Resist Despair

Our Streets, Their Telescreens

For two straight nights, we filled the streets of downtown Chicago, tens of thousands for peace, justice and democracy – for life. “What do we want? Peace! When do want it? Now!” “Tell me what democracy looks like. This is what democracy looks like.” “One, two, three, four, we don’t want this racist war.” “Whose streets? Our streets!”

We marched and chanted, drums beating and whistles blowing, angry but determined and completely nonviolent. The second night we were closely monitored every step of the way by a giant sullen army of jackbooted gendarmes, metropolitan soldiers in the proposed new century of Permanent Imperial War. Behind and above, office workers peered out of their corporate skyscrapers, curious about this outbreak of passionate mass dissatisfaction in the streets of a leading world city. “Look, that one there, five floors up in the fifth column, she just gave us the peace sign.”

We passed on numerous occasions Friday night beneath the “L,” the city’s famous Elevated Train system. More than once the conductor of a moving train stuck his or her hand out of his window, flashing two fingers in the air. We had seen the same symbol of solidarity from bus drivers marooned the night before by marchers on the city’s Lake Shore Drive.

Writing four days later, I still feel the waves, the rhythm, and the roar of the crowd, which included people from every race, ethnicity, religious and age group in Chicago – far more than the usual white college-educated suspects.

It was a good decision to turn off my computer, leave my office, and attend these marches. I made a critical mistake, however, on Friday night. I turned on my television to watch the local ten o’clock news. I wanted to see what kind of impact we had made in the holy, all-knowing corporate-state media that so powerfully shapes the hearts and minds of my fellow citizens/spectators.

The beginning of the newscast was dedicated to the shocking and appalling pyrotechnics above Baghdad, focusing discussion on the official state targets and deleting the likely consequences for civilians below. We learned that President Bush’s approval ratings were rising in response to the beginning of the barbarism.

The Chicago march was covered ten or so minutes into the broadcast by a smiling anchorwoman whose opening line was “what a difference a day makes!” The hook of her story was the supposed contrast between a terrible Thursday, when 20,000 protestors overwhelmed overmatched police, and a thankfully tamer Friday, when the cops came out in full riot gear to protect the city – from itself. Order restored.

I flipped to the non-news programming that runs on most of my fifty-seven stations. How many people, I wondered, are enjoying basketball, sit-coms, and fitness infomercials as their tax dollars and soldiers are being used to enshrine the imperial rule of sheer force and crumble the governing edifices of a sovereign nation in a cradle of ancient civilization?

Do Mourn, Do Organize

My mind flashed to the woman in an elevator I rode on Thursday. “We lost,” she told me, showing me her “No War” button on the lapel of her coat.
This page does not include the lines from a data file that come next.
WNT5A-dependent internalization of FZD4

Organism: Homo sapiens
Source: Reactome R-HSA-5099900

WNT5A induces internalization of FZD4 in a manner that depends upon PKC-mediated phosphorylation of DVL2. Uptake of FZD4 appears to occur in a clathrin, AP-2 and ARBB2-dependent mannner (Chen et al, 2003; Yu et al, 2007; Yu et al, 2010).
PMID: 20947020, 17199046, 12958364

Part of: PCP/CE pathway

Steps in order:

Step 1. WNT5A binds FZD4
Inputs: FZD4 [plasma membrane] + palmitoleyl-N-glycosyl WNT5A [extracellular region]
Outputs: N4GlycoAsn-PalmS-WNT5A:FZD4 [plasma membrane]
WNT5A stimulation of FZD4-expressing HEK293 cells promotes internalization of the receptor, suggesting a receptor-ligand interaction (Chen et al, 2003).
Where:
  palmitoleyl-N-glycosyl WNT5A: with N4-glycosyl-L-asparagine, O-palmitoleyl-L-serine at 244
  N4GlycoAsn-PalmS-WNT5A:FZD4 = complex of FZD4, palmitoleyl-N-glycosyl WNT5A
PMID: 12958364
Follows, from another pathway: secretion of WNT ligands (in WNT ligand biogenesis and trafficking)
Next: step 2

Step 2. WNT5A-FZD4 recruits DVL2
Inputs: N4GlycoAsn-PalmS-WNT5A:FZD4 [plasma membrane] + DVL2 [cytosol]
Outputs: WNT5A:FZD4:DVL2 [plasma membrane]
DVL2 is recruited to the WNT5A:FZD4 receptor complex as assessed by co-localization and co-immunoprecipitation (Chen et al, 2003).
Where:
  WNT5A:FZD4:DVL2 = complex of N4GlycoAsn-PalmS-WNT5A:FZD4, DVL2
PMID: 12958364
Next: step 3

Step 3. DVL2 is phosphorylated by PKC
Inputs: WNT5A:FZD4:DVL2 [plasma membrane] + ATP [cytosol]
Outputs: ADP [cytosol] + WNT5A:FZD4:p-DVL2 [plasma membrane]
Enzyme or catalyst: Activated Protein kinase C (alpha, beta, gamma isoforms) [plasma membrane], calcium,diacylglycerol-dependent serine/threonine kinase activity (EC 2.7.11.13)
WNT5A-dependent phosphorylation of DVL2 by PKC is required for the internalization of FZD4 (Chen et al, 2003; Yu et al, 2007). Endogenous PKC alpha beta and gamma co-immunoprecipitate with myc-DVL2, and phosphorylation increases the association with beta-arrestin 2 (ARRB2) (Chen et al, 2003).
Where:
  WNT5A:FZD4:p-DVL2 = complex of N4GlycoAsn-PalmS-WNT5A:FZD4, p-DVL2
  p-DVL2: with phosphorylated residue
  Activated Protein kinase C (alpha, beta, gamma isoforms) = any of Activated PKC alpha, Activated PKC beta, Activated PKC gamma
  Activated PKC alpha = complex of DAG, 2 Ca2+, PS, PRKCA
  DAG = 1,2-diacyl-sn-glycerol
  PS = 3-sn-phosphatidyl-L-serine
  Activated PKC beta = complex of PRKCB, DAG, 3 Ca2+, PS
  Activated PKC gamma = complex of DAG, 3 Ca2+, PS, PRKCG
PMID: 17199046, 12958364
Next: step 4

Step 4. p-DVL2 recruits AP-2 and beta-arrestin 2 to promote clathrin-mediated endocytosis
Inputs: ARRB2 [cytosol] + clathrin:AP-2 [plasma membrane] + WNT5A:FZD4:p-DVL2 [plasma membrane]
Outputs: WNT5A:FZD4:p-DVL2:ARRB2:AP-2:clathrin [plasma membrane]
Evidence suggests that FZD4 is endocytosed in a clathrin- and AP-2-dependent manner upon stimulation with WNT5A. Direct interactions have been demonstrated between DVL2 and the AP-2 component mu 2 mediated by simultaneous interaction with the DEP domain and a tetrapeptide motif YHEL of DVL2. Mutation of these regions abrogates FZD4 internalization and PCP signaling (Yu et al, 2007; Yu et al, 2010). DVL2 also interacts with beta-arrestin2 (ARBB2) in a PKC-dependent manner, and in vitro phosphorylation of DVL2 by PKC enhances the interaction between DVL2 and ARBB2 as assessed by co-immunoprecipitation (Chen et al, 2003). There is conflicting evidence on the requirement for ARBB2 for the internalization of FZD4 upon WNT5A signaling, however (Chen et al, 2003; Yu et al, 2007).
Where:
  clathrin:AP-2 = complex of AP-2 Complex, 3 CLTC:3 CLC triskelion
  AP-2 Complex = complex of AP2S1, Adaptor protein complex 2 (AP-2) large adaptins, AP2M1, AP2B1
  Adaptor protein complex 2 (AP-2) large adaptins = any of AP2A2(1-939), AP2A1
  3 CLTC:3 CLC triskelion = complex of 3 Clathrin light chains, 3 CLTC
  Clathrin light chains = any of CLTA, CLTB
  WNT5A:FZD4:p-DVL2:ARRB2:AP-2:clathrin = complex of clathrin:AP-2, WNT5A:FZD4:p-DVL2:ARRB2
  WNT5A:FZD4:p-DVL2:ARRB2 = complex of ARRB2, N4GlycoAsn-PalmS-WNT5A:FZD4, p-DVL2
PMID: 20947020, 17199046, 12958364
Next: step 5

Step 5. WNT5A:FZD4 is endocytosed
Inputs: WNT5A:FZD4:p-DVL2:ARRB2:AP-2:clathrin [plasma membrane]
Outputs: ARRB2 [cytosol] + WNT5A:FZD4:p-DVL2:AP-2:clathrin [clathrin-coated endocytic vesicle membrane]
WNT5A-dependent FZD4 uptake into clathrin-coated vesicles depends upon AP-2 and possibly ARBB2 (Chen et al, 2003; Yu et al, 2007). Evidence suggests that ARBB2 dissociates from the receptor-ligand complex before internalization (Chen et al, 2003).
Where:
  WNT5A:FZD4:p-DVL2:AP-2:clathrin = complex of WNT5A:FZD4:p-DVL2, clathrin:AP-2
PMID: 17199046, 12958364

Members (15): AP2A1, AP2A2, AP2B1, AP2M1, AP2S1, ARRB2, CLTA, CLTB, CLTC, DVL2, FZD4, PRKCA, PRKCB, PRKCG, WNT5A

Her companion grimaced and stared at the floor. “Time to go home and lick our wounds,” he weakly joked.

I felt their despair. I breathed it in and then…it was gone. We must mourn the lives that have been lost and the many more than will disappear because we have been unable to stop the invasion of Iraq. The grief demands to be felt; otherwise it will fester beneath our rugged public exteriors, poisoning our activism in ways that can only serve the masters of war.

The old Industrial Workers of the World slogan “Don’t Mourn, Organize” is more than just half-wrong. You don’t have to choose. And you’ll organize more effectively if you acknowledge and process the reality of the defeats that you and others have suffered.

Reasons to Resist Despair and Keep Fighting

At the same time, there are a number of sound empirical reasons to think that antiwar activists have already won significant victories and can expect more triumphs. There are other reasons to keep resisting that have nothing to do with past victories or the objective balance of forces. In what follows, I give arguments for Americans who hate the war to resist defeatism and stay energized against Bush foreign policy and for the causes of peace, justice and democracy at home and abroad.

Unprecedented Early Resistance.
The depth, breadth and scale of the domestic, overseas and popular resistance to Bush’s war are remarkable – unprecedented at this stage of an American military campaign. The numbers antiwar activists put in the streets even before the conflict even formally opened were phenomenal. Despite the best jingoistic efforts of the White House and corporate-state media, popular antiwar activism is already at a level peace organizers were unable to attain until many years into the Vietnam War.

Lives Saved.
Peace demonstrators at home and around the world have already saved Iraqi lives by contributing significantly to the creation of a political climate in which “mass civilian casualties” are feared as “a public relations disaster for Washington” (Reuters).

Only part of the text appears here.